François Hollande, favori des sondages face au président sortant Nicolas Sarkozy, a fait cette annonce lundi soir lors d'une émission sur la télévision privée TF1. «J'ai considéré, j'en fais ici l'annonce, qu'au-dessus d'un million d'euros par an, le taux d'imposition devrait être de 75%. Ce n'est pas possible d'avoir ces niveaux de rémunération», a-t-il déclaré. «J'ai appris les progressions considérables des rémunérations des patrons du CAC 40 (NDLR: l'indice boursier regroupant les plus grandes entreprises françaises), deux millions d'euros par mois en moyenne. Comment l'accepter?», a-t-il ajouté.

François Hollande, qui avait lancé sa campagne fin janvier en estimant que son «adversaire» était «le monde de la finance», a ainsi ajouté un étage supplémentaire à la réforme fiscale qu'il entend appliquer s'il est élu à la présidence française lors du scrutin des 22 avril et 6 mai prochains. Jusqu'à présent, il proposait de créer une nouvelle tranche d'imposition de 45% pour les revenus annuels supérieurs à 150 000 euros par personne.

La droite dénonce une «inflation fiscale»

Le gouvernement, par la voix de la ministre du Budget, Valérie Pécresse, a immédiatement dénoncé «l'inflation fiscale du programme» du candidat socialiste. François Hollande «chaque semaine invente une nouvelle taxe sans jamais proposer la moindre économie», a-t-elle affirmé. La proposition choc du candidat socialiste suscitait de nombreux commentaires mardi matin, notamment sur le site Internet du quotidien conservateur Le Figaro. «Moi qui gagne plus d'un million d'euros par an, je me demande ce qu'il va faire des 750 000 euros qu'il va me prendre», se demandait une lectrice, tandis que d'autres mettaient en avant le risque de voir les riches contribuables s'exiler pour des raisons fiscales, en Suisse ou en Belgique par exemple.
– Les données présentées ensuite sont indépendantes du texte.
One subsystem of Clostridium difficile 630 (csbl/Jenior_CdifficileGENRE_2021), a genome-scale metabolic model of Clostridioides difficile 630: 4 reactions and 3 genes.
The model file names no subsystems; reactions are grouped by the subsystem or pathway that their identifiers have in BiGG, VMH, KEGG or MetaCyc.

reaction | equation | compartment | EC | gene rule | PMID
Leucine aminotransferase | H2O + NAD + L-Leucine -> NADH + NH3 + H+ + 4MOP | cytosol | 1.4.1.9 | - | -
4-methyl-2-oxopentanoate oxidoreductase | CoA + 4MOP + 2 Oxidizedferredoxin -> CO2 + H+ + Isovaleryl-CoA + 2 Reducedferredoxin | cytosol | 1.2.7.7 | 272563.8.peg.1565 | -
L-Leucine:2-oxoglutarate aminotransferase | 2-Oxoglutarate + L-Leucine <-> L-Glutamate + 4MOP | cytosol | 2.6.1.42, 2.6.1.6, 2.6.1.67 | 645463.3.peg.2255 or 645463.3.peg.2553 | -
L-isoleucine aminotransferase | 2-Oxoglutarate + L-Isoleucine -> L-Glutamate + 3MOP | cytosol | 2.6.1.42 | 272563.8.peg.1565 | -

Genes: 272563.8.peg.1565, 645463.3.peg.2255, 645463.3.peg.2553

Subsystem: Valine, leucine and isoleucine degradation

À son arrivée au pouvoir en 2007, le président sortant Nicolas Sarkozy avait mis en place un «bouclier fiscal» limitant à 50% l'imposition totale des plus riches. Il s'agissait d'éviter l'évasion fiscale et la fuite des cerveaux, et aussi selon lui de créer «un choc de croissance» en favorisant l'investissement en France. Face à la crise économique, le dispositif avait été aboli l'été dernier.